Thinkbox CEO prepares to bring her defence of TV to Canada

CMDC Vision 20/20 speaker says the medium isn't getting the credit it deserves

Lindsey Clay has heard all the arguments against TV ad spending – the dominance of digital media, the indifference among millennials, the streaming effect – and she’s not buying any of it.

Of course, you might expect as much from the CEO of Thinkbox, the marketing body for commercial TV in the UK. However, Clay said she has a body of research and other evidence to back her up, and she’ll be bringing it all as part of her keynote session at the upcoming CMDC 20/20 Vision conference next Tuesday at the Tiff Lightbox in Toronto.

“Technological change has proved to be beneficial to TV,” she argued. “Measurement is one of the challenges, but it hasn’t negatively impacted the overall results of what TV can achieve.”

When Clay first took on her current role, for example, she said she heard a lot of chatter about the potential of smartphones and tablets to distract viewers from engaging in TV commercials.

“The opposite has been the case,” she said, pointing to multi-screen campaigns that move viewers from the program they’re watching to a website or social media feed and back again. “The key thing advertisers need to remember is the best of combination is television and some form of online media.
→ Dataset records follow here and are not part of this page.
Pathway: Glutathione metabolism - Shewanella baltica OS195
KEGG pathway sbn00480
Organism: Shewanella baltica OS195 (Prokaryotes > Bacteria > other Gammaproteobacteria > Shewanella)
Class: Metabolism > Metabolism of other amino acids

[Glutathione biosynthesis, glutamate => glutathione (module M00118, complete in this genome)]
1. L-Glutamate => gamma-L-Glutamyl-L-cysteine. ATP + L-Glutamate + L-Cysteine <=> ADP + Orthophosphate + gamma-L-Glutamyl-L-cysteine (R00894, EC 6.3.2.2). Catalysed by glutamate---cysteine ligase: Sbal195_1132.
2. gamma-L-Glutamyl-L-cysteine => Glutathione. ATP + gamma-L-Glutamyl-L-cysteine + Glycine <=> ADP + Orthophosphate + Glutathione (R00497, EC 6.3.2.3). Catalysed by glutathione synthase: Sbal195_0840.

[Further reactions]
* 5-Oxoproline => L-Glutamate. ATP + 5-Oxoproline + 2 H2O <=> ADP + Orthophosphate + L-Glutamate (R00251, EC 3.5.2.9). Catalysed by 5-oxoprolinase (ATP-hydrolysing) subunit C: Sbal195_0010.
* NADPH + Glutathione disulfide => NADP+ + Glutathione. 2 Glutathione + NADP+ <=> Glutathione disulfide + NADPH + H+ (R00115, EC 1.8.1.7). Catalysed by glutathione reductase (NADPH): Sbal195_4395.
* Glutathione => Glutathione disulfide. Hydrogen peroxide + 2 Glutathione <=> Glutathione disulfide + 2 H2O (R00274, EC 1.11.1.9). Catalysed by glutathione peroxidase: Sbal195_1407, Sbal195_3180.
* Glutathione => Cys-Gly + L-Glutamate. Glutathione + H2O <=> Cys-Gly + L-Glutamate (R00494, EC 3.4.19.13). Catalysed by gamma-glutamyltranspeptidase / glutathione hydrolase: Sbal195_2733, Sbal195_3814.
* Cys-Gly => Glycine + L-Cysteine. Cys-Gly + H2O <=> L-Cysteine + Glycine (R00899, EC 3.4.11.1, 3.4.11.2, 3.4.11.23, 3.4.13.-). Catalysed by leucyl aminopeptidase: Sbal195_3262, Sbal195_3546, Sbal195_3637; aminopeptidase N: Sbal195_2559, Sbal195_3602; dipeptidase D: Sbal195_3547; PepB aminopeptidase: Sbal195_0886.
* Glutathione + L-Amino acid => (5-L-Glutamyl)-L-amino acid + Cys-Gly. Glutathione + L-Amino acid <=> Cys-Gly + (5-L-Glutamyl)-L-amino acid (R01262, EC 2.3.2.2). Catalysed by gamma-glutamyltranspeptidase / glutathione hydrolase: Sbal195_2733, Sbal195_3814.
* RX + Glutathione => R-S-Glutathione. RX + Glutathione <=> Halide + R-S-Glutathione (R03522, EC 2.5.1.18). Catalysed by glutathione S-transferase: Sbal195_0005, Sbal195_0269, Sbal195_1417, Sbal195_2482, Sbal195_3752, Sbal195_4390.
* R-S-Glutathione => R-S-Cysteinylglycine + L-Glutamate. R-S-Glutathione + H2O <=> R-S-Cysteinylglycine + L-Glutamate (R03916, EC 2.3.2.2). Catalysed by gamma-glutamyltranspeptidase / glutathione hydrolase: Sbal195_2733, Sbal195_3814.
* R-S-Cysteinylglycine => S-Substituted L-cysteine + Glycine. R-S-Cysteinylglycine + H2O <=> S-Substituted L-cysteine + Glycine (R04951, EC 3.4.11.1, 3.4.11.2, 3.4.11.23, 3.4.13.-). Catalysed by leucyl aminopeptidase: Sbal195_3262, Sbal195_3546, Sbal195_3637; aminopeptidase N: Sbal195_2559, Sbal195_3602; dipeptidase D: Sbal195_3547; PepB aminopeptidase: Sbal195_0886.
* Glutathione => Glutathione disulfide. 2 Glutathione + ROOH <=> Glutathione disulfide + H2O + ROH (R12578, EC 1.11.1.27). Catalysed by glutaredoxin/glutathione-dependent peroxiredoxin: Sbal195_4341.
* NADP+ => NADPH. Isocitrate + NADP+ <=> 2-Oxoglutarate + CO2 + NADPH + H+ (R00267, EC 1.1.1.42). Catalysed by isocitrate dehydrogenase: Sbal195_2588.
* NADP+ => NADPH. 6-Phospho-D-gluconate + NADP+ <=> D-Ribulose 5-phosphate + CO2 + NADPH + H+ (R01528, EC 1.1.1.44). Catalysed by 6-phosphogluconate dehydrogenase: Sbal195_2969.
* NADP+ => NADPH. beta-D-Glucose 6-phosphate + NADP+ <=> D-Glucono-1,5-lactone 6-phosphate + NADPH + H+ (R02736, EC 1.1.1.363, 1.1.1.49). Catalysed by glucose-6-phosphate 1-dehydrogenase: Sbal195_2175.
* L-Ornithine => Putrescine. L-Ornithine <=> Putrescine + CO2 (R00670, EC 4.1.1.17). Catalysed by ornithine decarboxylase: Sbal195_0486, Sbal195_4171.
* Putrescine => Spermidine. S-Adenosylmethioninamine + Putrescine <=> 5'-Methylthioadenosine + Spermidine (R01920, EC 2.5.1.16). Catalysed by spermidine synthase: Sbal195_0924.
* Cadaverine => Aminopropylcadaverine. S-Adenosylmethioninamine + Cadaverine <=> 5'-Methylthioadenosine + Aminopropylcadaverine (R08359, EC 2.5.1.16). Catalysed by spermidine synthase: Sbal195_0924.

[Modules complete in this genome]
* Glutathione biosynthesis, glutamate => glutathione (M00118)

If you use that combination, you’ll be successful.”

Recent Canadian data bolsters Clay’s arguments. This week ThinkTV published the latest NLogic omniVuSurvey of more than 1,000 people who said they pay most attention to video advertisements when viewed in TV content on TV sets: three times more than video ads on Facebook, and nine times more than user-generated content (UGC) viewed on a phone.

Clay also warned against assuming millennials are tuning out. She described this as looking at the audience as a cohort, rather than a more diverse set of people.

“If you divide millennials up and not see them as one amorphous group, but at different life stages, you’ll see it’s those at the younger end who have higher usage of YouTube, Netflix, and so on,” she said. “When they move out of the family home and get slightly older, the amount of live TV goes up. The biggest difference of all is when they have children.”

Of course, many brands are still investing in TV, but shifting some of those dollars to other media and platforms. Clay suggested making the most of TV’s unique characteristics in order to maximize the ROI of that spend. For example, its research has delved into areas such as the impact of music in TV advertising, where older classics prove more effective than the latest hits due to the associative nature of the medium. Simply assuming that digital media will offer better tracking may also turn out to be a seductive fallacy, she added.

“There is this sense you know exactly who you’re getting, and the reality is you don’t,” she said. “You know which IP address it’s going to. It’s not necessarily a high-quality context.”

The NLogic survey suggested form factor also plays a role in who watches what and where. For instance, 68% of survey respondents said they preferred watching programming on a TV set because of the screen size, while 38% highlighted picture quality. And despite being described as mobile addicts, 55% of millennials said they have never watched TV on a phone.